Alex Davis
- Full name: Alexander Davis
- Born: 3 October 1992 (age 33) Gloucester, England
- Height: 1.86 m (6 ft 1 in)
- Weight: 92 kg (203 lb)

Rugby union career

Senior career
- Years: Team / Apps / (Points)
- 2025–: Chennai Bulls

National sevens teams
- Years: Team /  / Comps
- 2014–2023: England 7s
- 2021-: Great Britain /  / 1
- Correct as of 26 July 2021
- Medal record
Men's rugby sevens
Representing Great Britain
European Games
| Silver medal – second place | 2023 Kraków–Małopolska | Team competition |

= Alex Davis (rugby union) =

England rugby union player

Alexander "Alex" Davis (born 3 October 1992) is an English rugby union player. He plays for the Great Britain national rugby sevens team having
previously represented the England national rugby sevens team.

==Early and personal life==
Davis was born in Gloucester but grew up in Bristol, where he attended Queen Elizabeth's Hospital school in Clifton. He was also a keen cricketer in his youth, combining cricket with rugby union. He played for England in rugby union at under-16 and under-18 level, as well as representing Gloucestershire at cricket. He later attended Loughborough University. He returned to his old school in Bristol and coached rugby union during the COVID-19 pandemic in 2021 after the dissolution of the England rugby sevens programme.

==Rugby career==
Davis made his debut for the England national rugby sevens team in 2014, making his World Series Sevens debut at the Australia Sevens that year. He scored his first international try at the South Africa Sevens in Cape Town in 2015. He featured at the 2014 Commonwealth Games.

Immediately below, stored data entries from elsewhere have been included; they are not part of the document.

MAR10162: Transport of 3-O-Methyldopa | leucine [cytosol] + 3-O-methyldopa [extracellular] <=> 3-O-methyldopa [cytosol] + leucine [extracellular] | several | - | - | 2095572
MAR11469: Transport of 3-Methoxy-Tyrosine into Mitochondrial | 3-O-methyldopa [cytosol] => 3-O-methyldopa [mitochondria] | several | - | - | - Closed in the default model.
MAR05107 | isoleucine [cytosol] + H+ [inner mitochondria] => H+ [mitochondria] + isoleucine [mitochondria] | several | - | - | - Closed in the default model.
MAR01464: Transport of Isoleucine, Mitochondrial | isoleucine [cytosol] <=> isoleucine [mitochondria] | several | 1.1.1.42 | - | 11004451
MAR08917 | lysine [extracellular] + Na+ [extracellular] => lysine [cytosol] + Na+ [cytosol] | several | - | SLC22A5 or SLC6A14 | - Closed in the default model.
MAR09596 | chloride [extracellular] + lysine [extracellular] + 2 Na+ [extracellular] => chloride [cytosol] + lysine [cytosol] + 2 Na+ [cytosol] | several | - | SLC6A9 or SLC6A14 | -
MAR06384 | H+ [cytosol] + histidine [extracellular] + Na+ [extracellular] => H+ [extracellular] + histidine [cytosol] + Na+ [cytosol] | several | - | SLC38A5 or SLC38A2 or SLC6A14 | 12845534
MAR09593 | chloride [extracellular] + histidine [extracellular] + 2 Na+ [extracellular] => chloride [cytosol] + histidine [cytosol] + 2 Na+ [cytosol] | several | - | SLC6A9 or SLC6A14 | - Closed in the default model.
MAR07105: Transport of Histidine by Y+Lat1 Or Y+Lat2 with Symporter of H | arginine [cytosol] + H+ [extracellular] + histidine [extracellular] => arginine [extracellular] + H+ [cytosol] + histidine [cytosol] | several | - | (SLC7A6 and SLC3A2) or (SLC7A7 and SLC3A2) | 11546643, 18195088
MAR04982 | sarcosine [cytosol] <=> sarcosine [extracellular] | several | - | - | 11004451, 4684694, 5096515, 7388024
MAR08731 | sarcosine [cytosol] <=> sarcosine [mitochondria] | several | - | - | -
MAR03850 | sarcosine [cytosol] => sarcosine [peroxisome] | several | - | - | - Closed in the default model.
MAR06896: Transport of L-Glutamine by Atb0 Transporter | chloride [extracellular] + glutamine [extracellular] + 2 Na+ [extracellular] => chloride [cytosol] + glutamine [cytosol] + 2 Na+ [cytosol] | several | - | SLC6A14 | 18195088 Closed in the default model.
MAR09887: Glutamine Transport by B0At3 | chloride [extracellular] + glutamine [extracellular] + Na+ [extracellular] => chloride [cytosol] + glutamine [cytosol] + Na+ [cytosol] | several | - | CLTRN and SLC6A18 | - Closed in the default model.
MAR08989: Diffusion of Putriscine into the Endothelial Cells | putrescine [extracellular] => putrescine [cytosol] | several | - | - | 9505881, 11564949 Closed in the default model.
(reversible) (No1) | 4.2735e-08 prot_Q9Y4D2 [extracellular] + pmet_HMR_0664_REV [endoplasmic reticulum] => TAG-LD pool [cytosol] | several | - | DAGLA | -
(reversible) (No2) | 4.2735e-08 prot_Q8NCG7 [extracellular] + pmet_HMR_0664_REV [endoplasmic reticulum] => TAG-LD pool [cytosol] | several | - | DAGLB | -
(No2) | 4.2735e-08 prot_Q8NCG7 [extracellular] + pmet_HMR_0664 [cytosol] => TAG-LD pool [endoplasmic reticulum] | several | - | DAGLB | -
(arm) | ceramide pool => pmet_HMR_0730 | cytosol | - | VAPA or CERT1 or VAPB or CSNK1G2 | -
(No1) | pmet_HMR_0730 [cytosol] + 0.0003268 prot_Q9P0L0 [extracellular] => ceramide pool [endoplasmic reticulum] | several | - | VAPA | -
(reversible) (arm) | ceramide pool => pmet_HMR_0730_REV | endoplasmic reticulum | - | VAPA or CERT1 or VAPB or CSNK1G2 | -
(reversible) (No1) | 0.0003268 prot_Q9P0L0 [extracellular] + pmet_HMR_0730_REV [endoplasmic reticulum] => ceramide pool [cytosol] | several | - | VAPA | -
(reversible) (No2) | 0.0003268 prot_Q9Y5P4 [extracellular] + pmet_HMR_0730_REV [endoplasmic reticulum] => ceramide pool [cytosol] | several | - | CERT1 | -
(reversible) (No3) | 0.0003268 prot_O95292 [extracellular] + pmet_HMR_0730_REV [endoplasmic reticulum] => ceramide pool [cytosol] | several | - | VAPB | -
(reversible) (No4) | 0.0003268 prot_P78368 [extracellular] + pmet_HMR_0730_REV [endoplasmic reticulum] => ceramide pool [cytosol] | several | - | CSNK1G2 | -
(No2) | 0.0003268 prot_Q9Y5P4 [extracellular] + pmet_HMR_0730 [cytosol] => ceramide pool [endoplasmic reticulum] | several | - | CERT1 | -
(No3) | pmet_HMR_0730 [cytosol] + 0.0003268 prot_O95292 [extracellular] => ceramide pool [endoplasmic reticulum] | several | - | VAPB | -
(No4) | 0.0003268 prot_P78368 [extracellular] + pmet_HMR_0730 [cytosol] => ceramide pool [endoplasmic reticulum] | several | - | CSNK1G2 | -

Subsystem: Transport, endoplasmic reticular
* D-Gluconic acid <=> 2-Keto-D-gluconic acid. D-Gluconic acid + FAD <=> 2-Keto-D-gluconic acid + FADH2 (R01741, EC 1.1.99.3). Catalysed by gluconate 2-dehydrogenase alpha chain: N288_03430; gluconate 2-dehydrogenase gamma chain: N288_03435.
* 2-Dehydro-3-deoxy-D-gluconate <=> (4S)-4,6-Dihydroxy-2,5-dioxohexanoate. 2-Dehydro-3-deoxy-D-gluconate + NAD+ <=> (4S)-4,6-Dihydroxy-2,5-dioxohexanoate + NADH + H+ (R01542, EC 1.1.1.127). Catalysed by 2-dehydro-3-deoxy-D-gluconate 5-dehydrogenase: N288_10810.
* L-Aspartate 4-semialdehyde <=> (2S,4S)-4-Hydroxy-2,3,4,5-tetrahydrodipicolinate. L-Aspartate 4-semialdehyde + Pyruvate <=> (2S,4S)-4-Hydroxy-2,3,4,5-tetrahydrodipicolinate + H2O (R10147, EC 4.3.3.7). Catalysed by 4-hydroxy-tetrahydrodipicolinate synthase: N288_10030.
* 3-Hydroxypimeloyl-CoA <=> 3-Oxopimeloyl-CoA. 3-Hydroxypimeloyl-CoA + NAD+ <=> 3-Oxopimeloyl-CoA + NADH + H+ (R05305, EC 1.1.1.35). Catalysed by 3-hydroxyacyl-CoA dehydrogenase: N288_21215.
* 3-Oxopimeloyl-CoA <=> Glutaryl-CoA. 3-Oxopimeloyl-CoA + CoA <=> Glutaryl-CoA + Acetyl-CoA (R05586, EC 2.3.1.16). Catalysed by acetyl-CoA acyltransferase: N288_11580, N288_21210.
* Ammonia <=> L-Glutamine. ATP + L-Glutamate + Ammonia <=> ADP + Orthophosphate + L-Glutamine (R00253, EC 6.3.1.2). Catalysed by glutamine synthetase: N288_10280, N288_25450.
* Allantoate <=> (S)-Ureidoglycine. Allantoate + H2O <=> (S)-Ureidoglycine + Ammonia + CO2 (R02423, EC 3.5.3.9). Catalysed by allantoate deiminase: N288_05200.
* Urate <=> 5-Hydroxyisourate. Urate + NADH + H+ + Oxygen <=> 5-Hydroxyisourate + NAD+ + H2O (R09514, EC 1.14.13.113). Catalysed by FAD-dependent urate hydroxylase: N288_06275.
* Acrylic acid <=> Acrylamide. Acrylic acid + Ammonia <=> Acrylamide + H2O (R05551, EC 3.5.1.4). Catalysed by amidase: N288_03170, N288_03180.
* 3'-Phosphoadenylyl sulfate <=> Adenylyl sulfate. 3'-Phosphoadenylyl sulfate + H2O <=> Adenylyl sulfate + Orthophosphate (R00508, EC 3.1.3.7). Catalysed by bifunctional oligoribonuclease and PAP phosphatase NrnA: N288_19680.
* O-Succinyl-L-homoserine + Hydrogen sulfide <=> L-Homocysteine + Succinate (R01288, EC 2.5.1.48). Catalysed by cystathionine gamma-synthase: N288_12465.
* Thiosulfate <=> Sulfite. Thiosulfate + Cyanide ion <=> Sulfite + Thiocyanate (R01931, EC 2.8.1.1). Catalysed by thiosulfate/3-mercaptopyruvate sulfurtransferase: N288_16620, N288_24355.
* Parapyruvate <=> Pyruvate. Parapyruvate <=> 2 Pyruvate (R00008, EC 4.1.3.17). Catalysed by 4-hydroxy-4-methyl-2-oxoglutarate aldolase: N288_22985.
* D-Glucose 1-phosphate <=> UDP-glucose. UTP + D-Glucose 1-phosphate <=> Diphosphate + UDP-glucose (R00289, EC 2.7.7.9). Catalysed by UTP--glucose-1-phosphate uridylyltransferase: N288_12825, N288_13690, N288_24270.
* UDP-glucose <=> UDP-glucuronate. UDP-glucose + H2O + 2 NAD+ <=> UDP-glucuronate + 2 NADH + 2 H+ (R00286, EC 1.1.1.22). Catalysed by UDPglucose 6-dehydrogenase: N288_13685, N288_24265.
* 4-Carboxy-4-hydroxy-2-oxoadipate <=> Pyruvate + Oxaloacetate. 4-Carboxy-4-hydroxy-2-oxoadipate <=> Oxaloacetate + Pyruvate (R00350, EC 4.1.3.17). Catalysed by 4-hydroxy-4-methyl-2-oxoglutarate aldolase: N288_22985.
* Ethanol <=> Acetaldehyde. Ethanol + NAD+ <=> Acetaldehyde + NADH + H+ (R00754, EC 1.1.1.1). Catalysed by S-(hydroxymethyl)glutathione dehydrogenase / alcohol dehydrogenase: N288_03165, N288_24615.
* D-Fructose 1-phosphate <=> Glycerone phosphate. D-Fructose 1-phosphate <=> Glycerone phosphate + D-Glyceraldehyde (R02568, EC 4.1.2.13). Catalysed by fructose-bisphosphate aldolase, class II: N288_23890.
* alpha-D-Glucose <=> beta-D-Glucose (R01602, EC 5.1.3.3). Catalysed by aldose 1-epimerase: N288_02145.
* beta-D-Glucose <=> D-Glucono-1,5-lactone. beta-D-Glucose + NAD+ <=> D-Glucono-1,5-lactone + NADH + H+ (R01520, EC 1.1.1.47). Catalysed by glucose 1-dehydrogenase: N288_13380.
* beta-D-Glucose <=> D-Glucono-1,5-lactone. beta-D-Glucose + NADP+ <=> D-Glucono-1,5-lactone + NADPH + H+ (R01521, EC 1.1.1.47). Catalysed by glucose 1-dehydrogenase: N288_13380.
* beta-D-Glucose <=> beta-D-Glucose 6-phosphate. ATP + beta-D-Glucose <=> ADP + beta-D-Glucose 6-phosphate (R01600, EC 2.7.1.2). Catalysed by glucokinase: N288_14975, N288_18120.
* alpha-D-Glucose <=> alpha-D-Glucose 6-phosphate. ATP + alpha-D-Glucose <=> ADP + alpha-D-Glucose 6-phosphate (R01786, EC 2.7.1.2). Catalysed by glucokinase: N288_14975, N288_18120.
* D-Glucose 1-phosphate <=> alpha-D-Glucose 6-phosphate (R00959, EC 5.4.2.2). Catalysed by phosphoglucomutase: N288_06225.
* Butanoyl-CoA <=> Crotonoyl-CoA. Butanoyl-CoA + FAD <=> FADH2 + Crotonoyl-CoA (R01175, EC 1.3.8.1). Catalysed by butyryl-CoA dehydrogenase: N288_23935.
* Benzoyl phosphate <=> Benzoate. Benzoyl phosphate + H2O <=> Benzoate + Orthophosphate (R01421, EC 3.6.1.7). Catalysed by acylphosphatase: N288_03520.
* D-Glucuronate <=> D-Fructuronate (R01482, EC 5.3.1.12). Catalysed by glucuronate isomerase: N288_10775.
* L-Homoserine <=> O-Phospho-L-homoserine. ATP + L-Homoserine <=> ADP + O-Phospho-L-homoserine (R01771, EC 2.7.1.39). Catalysed by homoserine kinase: N288_20970.
* O-Phospho-L-homoserine <=> L-Threonine. O-Phospho-L-homoserine + H2O <=> L-Threonine + Orthophosphate (R01466, EC 4.2.3.1). Catalysed by threonine synthase: N288_20975.
* L-Threonine <=> Glycine. L-Threonine <=> Glycine + Acetaldehyde (R00751, EC 4.1.2.48). Catalysed by threonine aldolase: N288_06890.
* L-Homoserine <=> L-Aspartate 4-semialdehyde. L-Homoserine + NAD+ <=> L-Aspartate 4-semialdehyde + NADH + H+ (R01773, EC 1.1.1.3). Catalysed by homoserine dehydrogenase: N288_20980.
* L-Homoserine <=> L-Aspartate 4-semialdehyde. L-Homoserine + NADP+ <=> L-Aspartate 4-semialdehyde + NADPH + H+ (R01775, EC 1.1.1.3). Catalysed by homoserine dehydrogenase: N288_20980.
* L-Homoserine <=> O-Succinyl-L-homoserine. Succinyl-CoA + L-Homoserine <=> CoA + O-Succinyl-L-homoserine (R01777, EC 2.3.1.46). Catalysed by homoserine O-acetyltransferase/O-succinyltransferase: N288_25250; homoserine O-succinyltransferase/O-acetyltransferase: N288_16495.
* Pectin <=> Pectate. Pectin + n H2O <=> n Methanol + Pectate (R02362, EC 3.1.1.11). Catalysed by pectinesterase: N288_10750, N288_10755.
* (S)-Lactate <=> Pyruvate. (S)-Lactate + NAD+ <=> Pyruvate + NADH + H+ (R00703, EC 1.1.1.27). Catalysed by L-lactate dehydrogenase: N288_02485.
* 4-Hydroxyphenylacetate <=> 3,4-Dihydroxyphenylacetate. 4-Hydroxyphenylacetate + Oxygen + NADH + H+ <=> 3,4-Dihydroxyphenylacetate + NAD+ + H2O (R02698, EC 1.14.14.9). Catalysed by 4-hydroxyphenylacetate 3-monooxygenase: N288_24560.
* N-Succinyl-LL-2,6-diaminoheptanedioate <=> LL-2,6-Diaminoheptanedioate. N-Succinyl-LL-2,6-diaminoheptanedioate + H2O <=> Succinate + LL-2,6-Diaminoheptanedioate (R02734, EC 3.5.1.18). Catalysed by succinyl-diaminopimelate desuccinylase: N288_02635, N288_05575, N288_20075.
* LL-2,6-Diaminoheptanedioate <=> meso-2,6-Diaminoheptanedioate (R02735, EC 5.1.1.7). Catalysed by diaminopimelate epimerase: N288_15910.
* meso-2,6-Diaminoheptanedioate <=> L-Lysine. meso-2,6-Diaminoheptanedioate <=> L-Lysine + CO2 (R00451, EC 4.1.1.20). Catalysed by diaminopimelate decarboxylase: N288_17400.
* D-Fructose <=> D-Fructose 1-phosphate. Protein N(pi)-phospho-L-histidine + D-Fructose <=> Protein histidine + D-Fructose 1-phosphate (R03232, EC 2.7.1.202). Catalysed by fructose PTS system EIIBC or EIIC component: N288_15685.
* D-Allose 6-phosphate <=> D-Allulose 6-phosphate (R09030, EC 5.3.1.6). Catalysed by ribose 5-phosphate isomerase B: N288_22975, N288_23780.
* 3-Hydroxy-3-(4-methylpent-3-en-1-yl)glutaryl-CoA <=> 7-Methyl-3-oxo-6-octenoyl-CoA. 3-Hydroxy-3-(4-methylpent-3-en-1-yl)glutaryl-CoA <=> 7-Methyl-3-oxo-6-octenoyl-CoA + Acetate (R08090, EC 4.1.3.4). Catalysed by hydroxymethylglutaryl-CoA lyase: N288_17540.
* 7-Methyl-3-oxo-6-octenoyl-CoA <=> 5-Methylhex-4-enoyl-CoA + Acetyl-CoA. 7-Methyl-3-oxo-6-octenoyl-CoA + CoA <=> 5-Methylhex-4-enoyl-CoA + Acetyl-CoA (R08091, EC 2.3.1.16). Catalysed by acetyl-CoA acyltransferase: N288_11580, N288_21210.
* 3-Hydroxy-5-methylhex-4-enoyl-CoA <=> 5-Methyl-3-oxo-4-hexenoyl-CoA. 3-Hydroxy-5-methylhex-4-enoyl-CoA + NAD+ <=> 5-Methyl-3-oxo-4-hexenoyl-CoA + NADH + H+ (R08094, EC 1.1.1.35). Catalysed by 3-hydroxyacyl-CoA dehydrogenase: N288_05050.
* 5-Methyl-3-oxo-4-hexenoyl-CoA <=> 3-Methylcrotonyl-CoA. 5-Methyl-3-oxo-4-hexenoyl-CoA + CoA <=> 3-Methylcrotonyl-CoA + Acetyl-CoA (R08095, EC 2.3.1.16). Catalysed by acetyl-CoA acyltransferase: N288_11580, N288_21210.
* O-Phospho-L-serine <=> 3-Phosphonooxypyruvate. O-Phospho-L-serine + 2-Oxoglutarate <=> 3-Phosphonooxypyruvate + L-Glutamate (R04173, EC 2.6.1.52). Catalysed by phosphoserine aminotransferase: N288_06850.
* 2,3,4,5-Tetrahydrodipicolinate <=> (2S,4S)-4-Hydroxy-2,3,4,5-tetrahydrodipicolinate. 2,3,4,5-Tetrahydrodipicolinate + NAD+ + H2O <=> (2S,4S)-4-Hydroxy-2,3,4,5-tetrahydrodipicolinate + NADH + H+ (R04198, EC 1.17.1.8). Catalysed by 4-hydroxy-tetrahydrodipicolinate reductase: N288_16930.
* 2,3,4,5-Tetrahydrodipicolinate <=> (2S,4S)-4-Hydroxy-2,3,4,5-tetrahydrodipicolinate. 2,3,4,5-Tetrahydrodipicolinate + NADP+ + H2O <=> (2S,4S)-4-Hydroxy-2,3,4,5-tetrahydrodipicolinate + NADPH + H+ (R04199, EC 1.17.1.8). Catalysed by 4-hydroxy-tetrahydrodipicolinate reductase: N288_16930.
* N-Succinyl-LL-2,6-diaminoheptanedioate <=> N-Succinyl-2-L-amino-6-oxoheptanedioate. N-Succinyl-LL-2,6-diaminoheptanedioate + 2-Oxoglutarate <=> N-Succinyl-2-L-amino-6-oxoheptanedioate + L-Glutamate (R04475, EC 2.6.1.17). Catalysed by acetylornithine/N-succinyldiaminopimelate aminotransferase: argD (N288_07490).
* 3-Sulfocatechol <=> 2-Hydroxymuconate. 3-Sulfocatechol + Oxygen + H2O <=> 2-Hydroxymuconate + Sulfite (R07795, EC 1.13.11.2). Catalysed by catechol 2,3-dioxygenase: N288_13010.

He was selected for the 2016 Olympics in Brazil but was ruled out from appearing after suffering an ankle injury in training at the pre-Games camp. Two years later, he was named as captain for the England squad that won the bronze medal at the 2018 Commonwealth Games in Gold Coast, Australia. He was then also part of the team that won the silver medal at the 2018 Rugby World Cup Sevens in San Francisco in the United States. He was part of the Team GB squad that placed fourth overall at the delayed 2020 Olympic Games in Tokyo, Japan in 2021. He was named captain of the England squad for the 2022 Rugby World Cup Sevens held in Cape Town, South Africa in September 2022.

He played as part of the GB sevens team at the men’s Olympic qualification repechage tournament in Monaco in June 2024.